MULTIPLE CUTANEOUS LEIOMYOMAS
This is an autosomal dominant condition in which many small smooth muscle Tumours develop in the skin. These Tumours appear as single or multiple small, firm, painful dermal nodules, fixed to the skin, especially noted on the limbs, trunk, and face, and develop more often in the third decade of life, although they can occur in childhood. Uterine myomas may be associated; 54 % of affected females in one family described in the literature had uterine myomas.

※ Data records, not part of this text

Clusters of the STRING functional association network
Organism: Pseudoramibacter alactolyticus ATCC 23263
Each line gives the genes, then the name.

EFV02904.1, EFV02867.1, EFV02879.1, EFV02577.1, EFV02578.1, EFV02579.1, EFV01390.1, EFV01391.1, EFV01392.1, EFV01393.1, tnpX, EFV01396.1, EFV01397.1 -> Mixed, incl. DNA strand exchange activity, and Armadillo-type fold
EFV02867.1, EFV02879.1, EFV01390.1, EFV01393.1, tnpX -> DNA strand exchange activity, and Armadillo-type fold
EFV01385.1, EFV01386.1, EFV01387.1, EFV01388.1, EFV01389.1 -> Mixed, incl. Response to nitrosative stress, and Sequence-specific DNA binding
EFV00590.1, EFV00591.1, EFV00593.1, hup-2, EFV00595.1 -> SDR-like Ig domain, and Histone-like DNA-binding protein
EFV02515.1, EFV02516.1, EFV02517.1, EFV02518.1, EFV02519.1, EFV02581.1, EFV02582.1, EFV02583.1, EFV02584.1, EFV02585.1, EFV02586.1, EFV02587.1, EFV02007.1, EFV01181.1, EFV01186.1, EFV01190.1, EFV01191.1, EFV01192.1, EFV01193.1, EFV00887.1, EFV00601.1, EFV00602.1, EFV00603.1 -> Mixed, incl. Demethylmenaquinone methyltransferase activity, and Chromate transport
EFV02515.1, EFV02516.1, EFV02517.1, EFV02518.1, EFV02519.1, EFV02581.1, EFV02582.1, EFV02583.1, EFV02584.1, EFV02585.1, EFV02586.1, EFV02587.1, EFV00887.1, EFV00601.1, EFV00602.1, EFV00603.1 -> Mixed, incl. Demethylmenaquinone methyltransferase activity, and Chromate transport
EFV02582.1, EFV02583.1, EFV02584.1, EFV02585.1, EFV02587.1 -> Mixed, incl. Methyltransferase domain
EFV02516.1, EFV02517.1, EFV02518.1, EFV02519.1, EFV00601.1, EFV00602.1, EFV00603.1 -> Mixed, incl. Chromate transport, and Crp-like helix-turn-helix domain
EFV01186.1, EFV01190.1, EFV01191.1, EFV01192.1, EFV01193.1 -> Mixed, incl. Response to herbicide, and 6-phosphogluconate dehydrogenase, NADP-binding
EFV02803.1, EFV02808.1, EFV02809.1, EFV02810.1, EFV02811.1, EFV02812.1, EFV02813.1, lepB, srtB, EFV02816.1, EFV02817.1, EFV02818.1, EFV02691.1, EFV02692.1, EFV02699.1, EFV02700.1, EFV02701.1, EFV02702.1, EFV02703.1, EFV02354.1, EFV02355.1, EFV02358.1, EFV01949.1, EFV01004.1, EFV00787.1, EFV00790.1, EFV00791.1, EFV00794.1, EFV00795.1, EFV00796.1, EFV00797.1, EFV00798.1, EFV00799.1, EFV00800.1, EFV00801.1, EFV00802.1, EFV00803.1, EFV00804.1, EFV00805.1, EFV00806.1, EFV00814.1, EFV00815.1, EFV00686.1, EFV00687.1, EFV00688.1, EFV00689.1, EFV00690.1, EFV00738.1, EFV00739.1, EFV00740.1, EFV00741.1 -> Mostly uncharacterized, incl. Signal, and Cysteine-rich KTR
EFV02691.1, EFV02692.1, EFV02699.1, EFV02700.1, EFV02701.1, EFV02702.1, EFV02703.1, EFV02354.1, EFV02355.1, EFV02358.1, EFV01949.1, EFV00790.1, EFV00791.1, EFV00794.1, EFV00795.1, EFV00796.1, EFV00797.1, EFV00798.1, EFV00799.1, EFV00800.1, EFV00801.1, EFV00802.1, EFV00803.1, EFV00804.1, EFV00805.1, EFV00806.1, EFV00814.1, EFV00815.1, EFV00686.1, EFV00687.1, EFV00688.1, EFV00689.1, EFV00690.1 -> Mostly uncharacterized, incl. Cysteine-rich KTR, and Transposase activity
EFV02691.1, EFV02692.1, EFV02699.1, EFV02700.1, EFV02701.1, EFV02702.1, EFV02703.1, EFV02354.1, EFV02355.1, EFV02358.1, EFV01949.1, EFV00796.1, EFV00814.1, EFV00815.1, EFV00686.1, EFV00687.1, EFV00688.1, EFV00689.1, EFV00690.1 -> Mixed, incl. Cysteine-rich KTR, and Transposase activity
EFV02692.1, EFV02699.1, EFV02700.1, EFV02701.1, EFV02702.1, EFV02703.1, EFV02358.1, EFV01949.1, EFV00796.1, EFV00814.1, EFV00815.1, EFV00686.1 -> Mixed, incl. Cysteine-rich KTR, and Lysozyme-like domain superfamily
EFV02692.1, EFV02699.1, EFV02358.1, EFV01949.1, EFV00796.1, EFV00686.1 -> Mixed, incl. Cysteine-rich KTR, and Lysozyme-like domain superfamily
EFV00794.1, EFV00795.1, EFV00797.1, EFV00798.1, EFV00799.1, EFV00800.1, EFV00801.1, EFV00802.1, EFV00803.1, EFV00804.1, EFV00805.1, EFV00806.1 -> Mostly uncharacterized, incl. Peptidase M15B, and RNA polymerase sigma-70 like
EFV00797.1, EFV00798.1, EFV00799.1, EFV00800.1, EFV00801.1, EFV00802.1 -> Mixed, incl. Peptidase M15B, and RNA polymerase sigma-70 like
EFV02803.1, EFV02808.1, EFV02809.1, EFV02810.1, EFV02811.1, EFV02812.1, EFV02813.1, lepB, srtB, EFV02816.1, EFV02817.1, EFV02818.1, EFV01004.1, EFV00787.1, EFV00738.1, EFV00739.1, EFV00740.1, EFV00741.1 -> Mostly uncharacterized, incl. Streptococcal pilin isopeptide linker, and Peptidase S26
EFV02808.1, EFV02809.1, EFV02810.1, EFV02811.1, EFV02812.1, EFV02813.1, lepB, srtB, EFV02816.1, EFV02817.1, EFV02818.1 -> Mixed, incl. Streptococcal pilin isopeptide linker, and Peptidase S26
EFV02811.1, EFV02812.1, EFV02813.1, lepB, srtB -> Streptococcal pilin isopeptide linker, and Peptidase S26
EFV01004.1, EFV00787.1, EFV00738.1, EFV00739.1, EFV00740.1, EFV00741.1 -> Mixed, incl. Resolvase, N terminal domain, and DNA-binding HTH domain, TetR-type
EFV01986.1, EFV01987.1, EFV01988.1, EFV01989.1, EFV00582.1, EFV00583.1, EFV00584.1, EFV00585.1 -> Mixed, incl. YcxB-like protein, and Hexapeptide transferase, conserved site
EFV02055.1, ohrR, EFV02058.1, EFV02060.1, EFV02061.1, EFV02062.1, EFV02063.1, EFV02064.1 -> Mixed, incl. BamE-like, and Flavodoxin domain
EFV02680.1, EFV02681.1, EFV02682.1, EFV02683.1, EFV02684.1, EFV02685.1, EFV02686.1, EFV02687.1, EFV02688.1, pdxB, EFV02690.1, EFV02704.1, EFV02705.1, EFV02707.1, EFV02708.1, EFV02709.1, EFV02711.1, EFV02712.1, EFV02713.1, EFV02714.1, EFV02715.1, EFV02486.1, EFV02487.1, EFV02488.1, EFV02489.1, EFV02418.1, EFV02419.1, EFV02420.1, EFV02421.1, EFV02422.1, EFV02183.1, EFV02184.1, EFV01833.1, EFV01834.1, EFV01835.1, EFV01836.1, EFV01837.1, EFV01838.1, EFV01839.1, EFV01840.1, feoB, EFV01842.1, cadA, EFV01997.1, EFV01998.1, EFV01999.1, EFV02000.1, EFV01039.1, EFV01040.1, EFV00538.1, EFV00539.1, EFV00540.1, EFV00418.1 -> Mixed, incl. P-type ATPase, subfamily IB, and Ion transport
EFV02704.1, EFV02705.1, EFV02707.1, EFV02708.1, EFV02709.1, EFV02711.1, EFV02712.1, EFV02713.1, EFV02714.1, EFV02715.1, EFV02486.1, EFV02487.1, EFV02488.1, EFV02489.1, EFV02418.1, EFV02419.1, EFV02420.1, EFV02421.1, EFV02422.1, EFV02183.1, EFV02184.1, EFV01833.1, EFV01834.1, EFV01835.1, EFV01836.1, EFV01837.1, EFV01838.1, EFV01839.1, EFV01840.1, feoB, EFV01842.1, cadA, EFV01997.1, EFV01998.1, EFV01999.1, EFV02000.1, EFV01039.1, EFV01040.1, EFV00538.1, EFV00539.1, EFV00540.1, EFV00418.1 -> Mostly uncharacterized, incl. P-type ATPase, subfamily IB, and Ferrous iron transporter FeoA domain
EFV02418.1, EFV02419.1, EFV02420.1, EFV02421.1, EFV02422.1, EFV02183.1, EFV02184.1, EFV01833.1, EFV01834.1, EFV01835.1, EFV01836.1, EFV01837.1, EFV01838.1, EFV01839.1, EFV01840.1, feoB, EFV01842.1, cadA, EFV01997.1, EFV01998.1, EFV01999.1, EFV02000.1, EFV01040.1, EFV00418.1 -> Mixed, incl. P-type ATPase, subfamily IB, and Ferrous iron transporter FeoA domain
EFV02418.1, EFV02419.1, EFV02420.1, EFV02421.1, EFV02422.1, EFV02183.1, EFV02184.1, cadA, EFV01997.1, EFV01998.1, EFV01999.1, EFV02000.1, EFV01040.1 -> Mixed, incl. P-type ATPase, subfamily IB, and Copper ion transport
EFV02420.1, EFV02421.1, EFV02422.1, cadA, EFV01040.1 -> Heavy-metal-associated domain, and Metal-sensitive transcriptional repressor
EFV01833.1, EFV01834.1, EFV01835.1, EFV01836.1, EFV01837.1, EFV01838.1, EFV01839.1, EFV01840.1, feoB, EFV01842.1 -> Mixed, incl. Ferrous iron transporter FeoA domain, and Flavodoxin
EFV01833.1, EFV01834.1, EFV01835.1, EFV01836.1, EFV01837.1 -> Mixed, incl. Flavodoxin, and Phosphoenolpyruvate carboxykinase activity
EFV01838.1, EFV01839.1, EFV01840.1, feoB, EFV01842.1 -> Ferrous iron transporter FeoA domain, and Iron ion transport
EFV02704.1, EFV02705.1, EFV02707.1, EFV02708.1, EFV02709.1, EFV02711.1, EFV02712.1, EFV02713.1, EFV02714.1, EFV02715.1, EFV02486.1, EFV02487.1, EFV02488.1, EFV02489.1, EFV00538.1, EFV00539.1, EFV00540.1 -> Mostly uncharacterized, incl. 3-tRNA processing endoribonuclease activity, and impB/mucB/samB family
EFV02704.1, EFV02705.1, EFV02707.1, EFV02708.1, EFV02709.1, EFV02711.1, EFV02712.1, EFV02713.1, EFV02714.1, EFV02715.1 -> Mixed, incl. 3-tRNA processing endoribonuclease activity, and Potassium ion transmembrane transport
EFV02711.1, EFV02712.1, EFV02713.1, EFV02714.1, EFV02715.1 -> 3-tRNA processing endoribonuclease activity, and Membrane
EFV02704.1, EFV02705.1, EFV02707.1, EFV02708.1, EFV02709.1 -> Mixed, incl. Potassium ion transmembrane transport
EFV02486.1, EFV02487.1, EFV02488.1, EFV02489.1, EFV00538.1, EFV00539.1, EFV00540.1 -> Mixed, incl. impB/mucB/samB family, and Dihydrofolate reductase activity
EFV02680.1, EFV02681.1, EFV02682.1, EFV02683.1, EFV02684.1, EFV02685.1, EFV02686.1, EFV02687.1, EFV02688.1, pdxB, EFV02690.1 -> Mostly uncharacterized, incl. Von Willebrand factor, type A, and Secondary active monocarboxylate transmembrane transporter activity
EFV02683.1, EFV02684.1, EFV02685.1, EFV02686.1, EFV02687.1 -> Mixed, incl. Von Willebrand factor, type A, and ATP hydrolysis activity
EFV02127.1, EFV02128.1, EFV02129.1, EFV02130.1, EFV02131.1, EFV02132.1, EFV02133.1, EFV02134.1, EFV02135.1, EFV02136.1, EFV02137.1, EFV00816.1, EFV00817.1, EFV00818.1, EFV00819.1, EFV00707.1, EFV00708.1, EFV00709.1, EFV00710.1, EFV00712.1, EFV00713.1, EFV00765.1, EFV00766.1, EFV00767.1, EFV00768.1, EFV00769.1, EFV00770.1, EFV00771.1, EFV00604.1, EFV00605.1, EFV00606.1, EFV00607.1, EFV00608.1, EFV00609.1, EFV00610.1, EFV00611.1, EFV00612.1, EFV00613.1, EFV00614.1, EFV00615.1, EFV00616.1, EFV00617.1, EFV00619.1, EFV00620.1, EFV00621.1, EFV00622.1, EFV00623.1, EFV00625.1, EFV00626.1, polA-2 -> Mixed, incl. Peptidase activity, and GNAT domain
EFV02127.1, EFV02128.1, EFV02129.1, EFV02130.1, EFV02131.1, EFV02132.1, EFV02133.1, EFV02134.1, EFV02135.1, EFV02136.1, EFV02137.1, EFV00707.1, EFV00708.1, EFV00709.1, EFV00710.1, EFV00712.1, EFV00713.1, EFV00604.1, EFV00605.1, EFV00606.1, EFV00607.1, EFV00608.1, EFV00609.1, EFV00610.1, EFV00611.1, EFV00612.1, EFV00613.1, EFV00614.1, EFV00615.1, EFV00616.1, EFV00617.1, EFV00619.1, EFV00620.1, EFV00621.1, EFV00622.1, EFV00623.1, EFV00625.1, EFV00626.1, polA-2 -> Mostly uncharacterized, incl. Deubiquitinase activity, and GNAT domain
EFV00604.1, EFV00605.1, EFV00606.1, EFV00607.1, EFV00608.1, EFV00609.1, EFV00610.1, EFV00611.1, EFV00612.1, EFV00613.1, EFV00614.1, EFV00615.1, EFV00616.1, EFV00617.1, EFV00619.1, EFV00620.1, EFV00621.1, EFV00622.1, EFV00623.1, EFV00625.1, EFV00626.1, polA-2 -> Mostly uncharacterized, incl. Sulfate reduction, and GNAT domain
NADH repair

Organism: Chlamydomonas reinhardtii
Source: ChlamyCyc 9.0 (computationally predicted pathway/genome database)

Identifier: PWY-6938
Pathway class: Generation of Precursor Metabolite and Energy
Evidence: computational

Summary:
Supporting evidence for this pathway in Chlamydomonas reinhardtii: Enzyme(s) that catalyzes one or more of the key reactions in this pathway were predicted in Chlamydomonas reinhardtii.

Summary from MetaCyc:

Studies in the 1950’s have shown that glyceraldehyde 3-phosphate dehydrogenase slowly catalyzes the formation of a hydrated form of NADH, called NADHX, from NADH [PMID 13174589]. The equilibrium of this hydration reaction is in favor (100/1) of the hydrated form [PMID 3061454], making the reaction virtually irreversible. In addition, NADHX can be formed spontaneously from NADH under slightly acidic conditions.

NADHX and NADPHX are inhibitors of several dehydrogenases [PMID 9851831] and it is thus important to eliminate them. This is achieved by the enzyme ATP-dependent NAD(P)H-hydrate dehydratase which has been originally described from yeast. Upon identification of the yeast enzyme it was found that homologs are found in the overwhelming majority of eukaryotes and prokaryotes. The human and yeast enzymes also accept (S)-NADPHX, with higher maximal activity [PMID 21994945].

Since both (R)-NADHX and (S)-NADHX are formed, but ATP-dependent NAD(P)H-hydrate dehydratase can only accept the S-form, the R form needs to be epimerized to the S-form before it can converted back to NADH. This is achieved by the enzyme NADHX epimerase [PMID 21994945]. 

While the two enzymes are encoded by two different genes in yeast and humans, in Escherichia coli a single bifunctional protein (encoded by the YjeF gene) is responsible for catalyzing both reactions. However, that protein differs from the eukaryotic proteins by using ADP rather than ATP to drive the dehydration reaction [PMID 21994945].

Reaction steps:
1. NADH + H2O => (R)-NADHX (RXN-12754; spontaneous)
2. (R)-NADHX => (S)-NADHX (EC 5.1.99.6; RXN-12752)
   enzyme: NADHX epimerase, encoded by Cre08.g378200; evidence: computational
3. NADH + H2O => (S)-NADHX (RXN-12753; spontaneous)
4. ATP + (S)-NADHX => H+ + phosphate + NADH + ADP (EC 4.2.1.93; 4.2.1.93-RXN)
   enzyme: ATP-dependent NADH-hydrate dehydratase, encoded by Cre06.g250500, Cre05.g234664; evidence: computational
   follows step 2

Genes (3): Cre08.g378200, Cre06.g250500, Cre05.g234664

These may rarely develop into leiomyosarcomas (Berendes et al. 1971), and there is also an increased risk of type II papillary renal cancer or renal cancer with collecting duct morphology. Affected individuals have reduced fumarate hydratase (FH) activity in lymphoblastoid cells. In the majority of cases, the condition is due to germline heterozygous mutations in the FH gene, a component of the tricarboxylic acid cycle (Martinez-Mir et al. 2003; Tomlinson et al. 2002). Homozygotes (or compound heterozygotes for FH mutations) cause the fumarase metabolic deficiency syndrome characterized by developmental delay and death in the first decade (Tomlinson et al. 2002; Alam et al. 2003). However, not all mutation carrier parents of children with FH deficiency have a predisposition to leiomyomata.
Screening affected individuals should include regular abdominal imaging for renal abnormalities (MRI scans are preferred as tumours can be isoechogenic) (Garman et al. 2003; Wei et al. 2006) which should be initiated early, because cases of renal cancer have been described in individuals as young as 11y with germline FH mutations (Alrashdi et al. 2010).